Both sides are straining to understand what went wrong. They complain about an unwieldy management structure. Western oil executives say the Kazakh government has held up decisions and imposed onerous requirements for employing local workers. The Kazakhs say the companies made mistakes that included underestimating the challenge of corrosive gas, making plans that needed frequent revision and not doing the welding right.
Eni Chief Executive Paolo Scaroni said his company's relationship with the government "has been excellent" considering the years of trouble. A senior official of Kazakhstan's state-owned KazMunaiGas, or KMG, disagreed. "It's a marriage that is made in hell," he said.
The Kashagan project's travails—reconstructed from interviews with some 40 people involved in it—come at a time when relationships between Western oil companies and resource-owning governments are more important than ever. To replace what they pump, oil companies need to collaborate with state-owned companies that control 90% of the globe's remaining oil reserves, by a World Bank estimate. But governments often give foreign oil companies access only to the hardest-to-develop acreage. Kashagan's large-scale stumble shows how collaborations in these difficult fields can go sour for both sides.
Within Kazakhstan, an earlier and smaller oil project has fared better. Tengiz, about 80 miles east of Kashagan, has helped the country raise its oil production through the years to over 1.6 million barrels a day.
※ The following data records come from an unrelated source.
Kinome_1153
Homo sapiens, DSigDB

Evidence: kinase inhibitor profiling, Roche panel

Targets (1):
- PRKX (protein kinase cAMP-dependent X-linked catalytic subunit): Ki 7.94328 nM
GO term: regulation of calcium-dependent activation of synaptic vesicle fusion
Species: Homo sapiens
Database: Gene Ontology annotations
Description: Any process that modulates the frequency, rate or extent of calcium-dependent activation of synaptic vesicle fusion.
Identifier: GO:0150037
Parent terms: is a regulation of synaptic vesicle fusion to presynaptic active zone membrane
Regulates: regulates calcium-dependent activation of synaptic vesicle fusion
Aspect: biological process
Evidence codes: IBA biological aspect of ancestor; IEA electronic annotation

Genes annotated directly (3):
- PRRT2 (proline rich transmembrane protein 2): involved in, IEA
- RIMBP2 (RIMS binding protein 2): involved in, IBA
- SYT1 (synaptotagmin 1): involved in, IEA
Disease: vitamin D-dependent rickets type 1B
Species: Homo sapiens
Database: Alliance of Genome Resources disease annotations
Description: A vitamin D-dependent rickets that is characterized by abnormally low levels of calcitriol and that has material basis in homozygous, compound heterozygous, or heterozygous mutation in the CYP2R1 gene on chromosome 11p15.
Identifier: DOID:0080887
Synonyms: CYP2R1-RELATED CONDITION; pseudovitamin D3 deficiency rickets due to 25-hydroxylase deficiency; selective 25-hydroxyvitamin D3 deficiency; VDDR1B; vitamin D hydroxylation-deficient rickets, type 1B
Parent terms: is a autosomal recessive disease; is a vitamin D-dependent rickets
Evidence codes: IAGP association of genotype and phenotype; IEA electronic annotation

Associated genes (1):
- CYP2R1 (cytochrome P450 family 2 subfamily R member 1): implicated via orthology, IEA based on cyp2r1 (Dre) | implicated, IAGP
ARFGEF2, DPP9, NUP58, TRMT1, NDRG3, LMBRD1, ATP8B2, AMDHD2, TAFAZZIN, LETM2, HPSE, STAMBP, DDC, NT5DC3, LSM2, TCEAL4, FAM53C, ADAMTS16, DGKD, GPR61, ZDHHC17, ATXN10, RNASEH2B, MRPL54, PAPSS1,
MAP3K7CL, GMPR, SBNO2, TM4SF20, ELAC2, MIS12, GADD45G, MRPS25, ADCY7, COMT, BAG5, MYO1G, GRM4, CENPQ, FBXO16, ATP5MJ, HOMER3, RFFL, CDKN2D, CDC37, PSMA2, VPS39, KLF5, SPSB4, RBX1

Transcription factor: CLOCK (clock circadian regulator)
3-oxo-5-beta-steroid 4-dehydrogenase activity
Mus musculus, Gene Ontology annotations

Catalysis of the reaction: a 3-oxo-5-beta-steroid + acceptor = a 3-oxo-D4-steroid + reduced acceptor.

Identifier: GO:0047568
Parent terms: is a steroid dehydrogenase activity, acting on the CH-CH group of donors
Aspect: molecular function
Evidence codes: ISO sequence orthology

Genes annotated directly (1):
- Akr1d1 (aldo-keto reductase family 1, member D1): enables, ISO
negative regulation of calcium ion transmembrane transport
Rattus norvegicus, Gene Ontology annotations

Any process that stops, prevents or reduces the frequency, rate or extent of calcium ion transmembrane transport.

Identifier: GO:1903170
Synonyms: down regulation of calcium ion membrane transport; down regulation of calcium ion transmembrane transport; down regulation of transmembrane calcium transport; down-regulation of calcium ion membrane transport; down-regulation of calcium ion transmembrane transport; down-regulation of transmembrane calcium transport
Parent terms: is a negative regulation of calcium ion transport; is a regulation of calcium ion transmembrane transport; is a negative regulation of cation transmembrane transport
Regulates: negatively regulates calcium ion transmembrane transport
Child terms with annotated genes: negative regulation of calcium ion transport into cytosol (4); negative regulation of release of sequestered calcium ion into cytosol (11); negative regulation of calcium import into the mitochondrion (4); negative regulation of calcium ion transmembrane transporter activity (7); negative regulation of calcium ion transmembrane transport via high voltage-gated calcium channel (5); negative regulation of calcium ion export across plasma membrane (5); negative regulation of calcium ion import across plasma membrane (4)
Aspect: biological process
Evidence codes: IDA direct assay; IEA electronic annotation; IMP mutant phenotype; ISO sequence orthology

Genes annotated directly (6):
- Atp1a2 (ATPase Na+/K+ transporting subunit alpha 2): involved in, IMP (occurs in cardiac muscle cell) PMID:17442282
- Ahr (aryl hydrocarbon receptor): involved in, IDA PMID:12193573
- Mir499a (microRNA 499a): involved in, ISO
- Ptger3 (prostaglandin E receptor 3): involved in, IMP PMID:10670413
- Cbarp (CACN subunit beta associated regulatory protein): involved in, IEA; ISO
- Zfas1 (ZNFX1 antisense RNA 1): acts upstream of or within, ISO

Further genes annotated to more specific terms (34):
- Vdac1 (voltage-dependent anion channel 1)
- Gsto1 (glutathione S-transferase omega 1)
- Mir208a (microRNA 208a)
- Ywhae (tyrosine 3-monooxygenase/tryptophan 5-monooxygenase activation protein, epsilon)
- Mir208b (microRNA 208b)
- Bin1 (bridging integrator 1)
- Calm2 (calmodulin 2)
- Prkce (protein kinase C, epsilon)
- Ubqln1 (ubiquilin 1)
- Ntsr1 (neurotensin receptor 1)
- Cav1 (caveolin 1)
- Epo (erythropoietin)
- Sln (sarcolipin)
- Akt1 (AKT serine/threonine kinase 1)
- Tgfb1 (transforming growth factor, beta 1)
- Fbxo11 (F-box protein 11)
- Mir200c (microRNA 200c)
- Pln (phospholamban)
- Trdn (triadin)
- Fmr1 (fragile X messenger ribonucleoprotein 1)
- Ubr3 (ubiquitin protein ligase E3 component n-recognin 3)
- Calm1 (calmodulin 1)
- Mcub (mitochondrial calcium uniporter dominant negative subunit beta)
- Tgfb2 (transforming growth factor, beta 2)
- Bcl2 (BCL2, apoptosis regulator)
- Calm3 (calmodulin 3)
- Sestd1 (SEC14 and spectrin domain containing 1)
- Calca (calcitonin-related polypeptide alpha)
- Fcrl5 (Fc receptor-like 5)
- Ucp2 (uncoupling protein 2)
- Rem1 (RRAD and GEM like GTPase 1)
- Mir1a-1 (microRNA 1a-1)
- Fkbp1b (FKBP prolyl isomerase 1B)
- Tmbim6 (transmembrane BAX inhibitor motif containing 6)
Organism: Homo sapiens
Source: ChEA3 tissue library, other lower GI
Content: genes co-expressed with the factor in samples of this tissue

Co-expressed genes (300):
BLTP1, USP34, ASH1L, RALGAPA1, SETX, NF1, ARID2, MGA, RNF169, MYCBP2, TET2, BIRC6, AC092881.1, DMXL1, SMAD2, UBR1, UBR5, FER, FBXL4, SPG11, SCAF8, TRIP12, STAG1, CPLANE1, UBR3,
DICER1, ZNF451, RP11-536C10.3, RLIM, DST, SETD2, HECTD1, BRWD1, MKLN1, MYO9A, EPG5, SMG1P3, ERCC6L2, ICE1, MED13, DYNC2H1, PRR14L, ZZZ3, BRD10, ZNF407, MBD5, TAS2R30, RICTOR, SMCHD1, DENND4C,
CRYBG3, ARFGEF1, MDN1, JMJD1C, DDHD1, ZBTB37, PHF20L1, PHF3, USP24, ATM, ERCC6, ASCC3, FBXO38, CLN5, TRIP11, WDFY3, ATF7IP, TASOR2, CLTC, RIF1, DOCK7, PIK3C3, AQR, ATAD2B, RAB3GAP2,
UTRN, ARHGEF12, CLASP2, WDR7, DOP1A, ALMS1, LRBA, PDS5A, DDX18P1, SMG1, INVS, HERC1, ZNF638, ZNF460, ATG2B, LRP6, UNC80, NCBP1, ANKRD17, PRDM5, CYB5R4, ZC3H11D, RTTN, DNAJC13, NIPBL,
TRPM7, ZFYVE9, ZNF644, SNX13, ZNF484, KIDINS220, KIAA0825, ARID1B, PCM1, MON2, TRAPPC11, DIP2B, NEGR1, RAPGEF6, BLTP3B, DENND4A, TOGARAM1, OTULIN, RANBP2, KLHL11, TPP2, WAPL, RAB11FIP1P1, N4BP2, NSD1,
KMT2C, PSMD10P1, ZNF148, ARHGAP5, SRD5A1, BPTF, CLOCK, MACF1, TPR, BMPR1A, TAS2R64P, CHD1, ZNF280D, PHC3, SBNO1, GADL1, ITPR2, ANAPC1, AL023806.1, DYRK1A, PPIP5K2, RAPGEF2, ZNF81, MAP3K4, VPS13C,
RELCH, VPS13B, FNIP1, CHD9, XPO4, VPS8, RP11-631M6.3, GAPVD1, UBR2, SHPRH, ARIH1, LYST, MLH3, RP11-631M21.7, RLF, RP11-274J7.3, TRAPPC3L, RC3H1, ZNF780A, KMT2A, ERBIN, RP11-749H20.3, ZMYM4, ZNF587B, KYNU,
USP15, CAND1, GPATCH2L, PCNX1, AC000367.1, FNDC3B, AHCTF1, ATP7A, FOCAD, CDK13, RP11-157K17.5, LIN7C, CEP192, RAD17P2, GDAP2, TNKS, TAS2R15P, HACE1, FGD6, TIGD1, PTPN4, ZNF292, ZNF518B, ACAP2, ANKRD50,
HBS1L, ZMYM2, MAB21L3, ZDBF2, AVL9, NOPCHAP1, LCLAT1, PSME4, UGGT2, MED13L, USP37, SP3, THADA, B4GALNT2, NCOA2, ATE1, RPAP2, QSER1, DDX18P5, ALPK1, CCDC169, LATS1, RP11-453N18.1, NPAT, NBAS,
POFUT3, MRTFB, RASA1, PBRM1, ZYG11B, RO60, RNF138P1, NRIP1, PRKDC, PIK3R4, PUS7L, COL10A1, ZNF91, ZFX, PDHA1P1, EVI5, CEP350, PPP6R3, MSH6, PIAS2, EPC2, FGF13, UBE3A, USP32, RPS6KC1,
TMEM14EP, INTS6, RABEP1, NUP205, ZNF207, NIN, BMPR2, ZSCAN30, PIK3C2A, TAS2R3, AFF4, PTPRG, AKAP11, CDK17, NHLRC2, ZNF594, VCPIP1, BRAF, SHOC1, ECPAS, ZNF800, SOS2, MAPK6P3, ZNF776, GNAI3,
ZNF480, DIS3, RALGAPA1P1, TAS2R50, TAS2R46, KAT6A, TBL1XR1, ZNF37A, AP002962.1, ADAM32, FRK, SLC2A3P4, TTC3, ZNF782, RBM12, RBM15, RYK, PCNX4, ATR, SNX25, VPS13D, ARMC8, USF3, CDC42BPA, ZNF254

Transcription factor: ZBED6 (zinc finger BED-type containing 6)
Disease: Charcot-Marie-Tooth disease type 4K
Species: Mus musculus
Database: Alliance of Genome Resources disease annotations
Description: A Charcot-Marie-Tooth disease type 4 that has material basis in homozygous or compound heterozygous mutation in the SURF1 gene on chromosome 9q34.
Identifier: DOID:0110187
Synonyms: autosomal recessive Charcot-Marie-Tooth disease type 4K; CHARCOT-MARIE-TOOTH DISEASE, DEMYELINATING, AUTOSOMAL RECESSIVE, TYPE 4K; Charcot-Marie-Tooth disease, demyelinating, type 4K; CHARCOT-MARIE-TOOTH NEUROPATHY, DEMYELINATING, AUTOSOMAL RECESSIVE, TYPE 4K; CMT4K; SURF1-related Charcot-Marie-Tooth disease type 4
Parent terms: is a Charcot-Marie-Tooth disease type 4; is a autosomal recessive disease
Evidence codes: IEA electronic annotation

Associated genes (1):
- Surf1 (surfeit gene 1): implicated via orthology, IEA based on SURF1 (Hsa)
Organism: Rattus norvegicus
Source: Rat Genome Database disease ontology annotations
Evidence codes: IEP expression pattern; ISO sequence orthology

Genes annotated directly (40):
- Gpx1 (glutathione peroxidase 1): IEP PMID:7861256 | treatment, ISO PMID:24691014
- Echs1 (enoyl-CoA hydratase, short chain 1): ISO from ClinVar PMID:25741868
- Kat5 (lysine acetyltransferase 5): IEP PMID:18723004
- Col17a1 (collagen type XVII alpha 1 chain): ISO from ClinVar PMID:25741868
- Itga2 (integrin subunit alpha 2): ISO PMID:12225391
- Hfe (homeostatic iron regulator): ISO PMID:29194702
- Tnf (tumor necrosis factor): ISO PMID:18716131
- Il6 (interleukin 6): IEP PMID:18808386 | treatment, IEP PMID:31524964
- Hcfc1 (host cell factor C1): ISO from ClinVar PMID:28492532
- Ireb2 (iron responsive element binding protein 2): IEP PMID:10095770; IEP PMID:18549630
- Kras (KRAS proto-oncogene, GTPase): ISO from ClinVar PMID:20147967
- Sod1 (superoxide dismutase 1): ISO from CTD PMID:17057260
- App (amyloid beta precursor protein): IEP PMID:18723004
- C1qa (complement C1q A chain): IEP PMID:18723004
- Tmprss6 (transmembrane serine protease 6): ISO from CTD PMID:18408718
- Slc4a1 (solute carrier family 4 member 1 (Diego blood group)): IEP PMID:1317772
- Mb (myoglobin): IEP PMID:956378
- Slc11a2 (solute carrier family 11 member 2): IEP PMID:17116743; ISO from CTD PMID:17116712
- Gsr (glutathione-disulfide reductase): ISO PMID:25097522
- Mpo (myeloperoxidase): ISO from ClinVar PMID:15108282
- Unc93b1 (unc-93B1 regulator of TLR signaling): ISO from ClinVar PMID:38780621
- Gldc (glycine decarboxylase): ISO from ClinVar
- Cdk13 (cyclin-dependent kinase 13): ISO from ClinVar PMID:25741868
- Fn1 (fibronectin 1): IEP PMID:18723004
- Sox5 (SRY-box transcription factor 5): ISO from ClinVar PMID:25741868
- Tfrc (transferrin receptor): ISO PMID:15104997; ISO from CTD PMID:16733738; ISO PMID:17877204; 1 more
- Hamp (hepcidin antimicrobial peptide): IEP PMID:22457245; ISO PMID:17218383
- Rnu6atac (RNA, U6atac small nuclear): ISO from ClinVar PMID:25741868
- Pon1 (paraoxonase 1): ISO PMID:16684543 | treatment, ISO PMID:26926576
- Lrp2 (LDL receptor related protein 2): ISO from ClinVar PMID:24406863
- Atp7a (ATPase copper transporting alpha): IEP PMID:15637178; ISO PMID:23776592 | severity, ISO PMID:23776592
- F7 (coagulation factor VII): ISO from ClinVar
- Hp (haptoglobin): ISO PMID:647925
- Cst3 (cystatin C): IEP PMID:18723004
- Cryba1 (crystallin, beta A1): ISO from ClinVar PMID:11006214
- Pten (phosphatase and tensin homolog): ISO from ClinVar PMID:21194675
- Crp (C-reactive protein): IEP PMID:19730160
- Tf (transferrin): susceptibility, ISO PMID:11703331
- Gnb2 (G protein subunit beta 2): ISO from ClinVar PMID:25741868
- Pla2g6 (phospholipase A2 group VI): ISO from ClinVar PMID:18414213

Disease: iron deficiency anemia
A microcytic anemia that is characterized by pallor, fatigue, lightheadedness, and weakness and has material basis in low total body iron causing impaired synthesis of red blood cells.
Identifier: DOID:11758
Synonyms: iron deficiency anemias
Parent terms: is a hypochromic microcytic anemia; is a iron metabolism disease; is a nutritional deficiency disease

But Tengiz didn't have several rival oil companies with equal shares jousting for position—Chevron Corp. is the dominant partner—and it is on land, not offshore.
As much as Kashagan's costs have risen, they don't necessarily mean the project can't someday be profitable, given that oil prices have also climbed sharply since it began. The costs of $50 billion or so—about $42 billion for development plus $8 billion spent toward the second, production phase—have been paid by all of the oil companies involved, including state-owned KMG. The deal gives most production to the oil companies until their development costs are recovered. 
Okay, let's put that that bit into perspective. Repeating, from the story:
As much as Kashagan's costs have risen, they don't necessarily mean the project can't someday be profitable, given that oil prices have also climbed sharply since it began.
Didn't Barron's just report, this weekend, that oil was headed sharply down over the next five years? [Posted in early 2014. In late 2014, Saudi announced its plan to maximize production in an attempt to kill US shale. Oil prices plunged. US shale did not fold. Saudi's attempt failed. By end of 2016, Saudi said they would cut production in an attempt to get the price of oil back up. By early 2018, WTI was back up to a 2-year high.]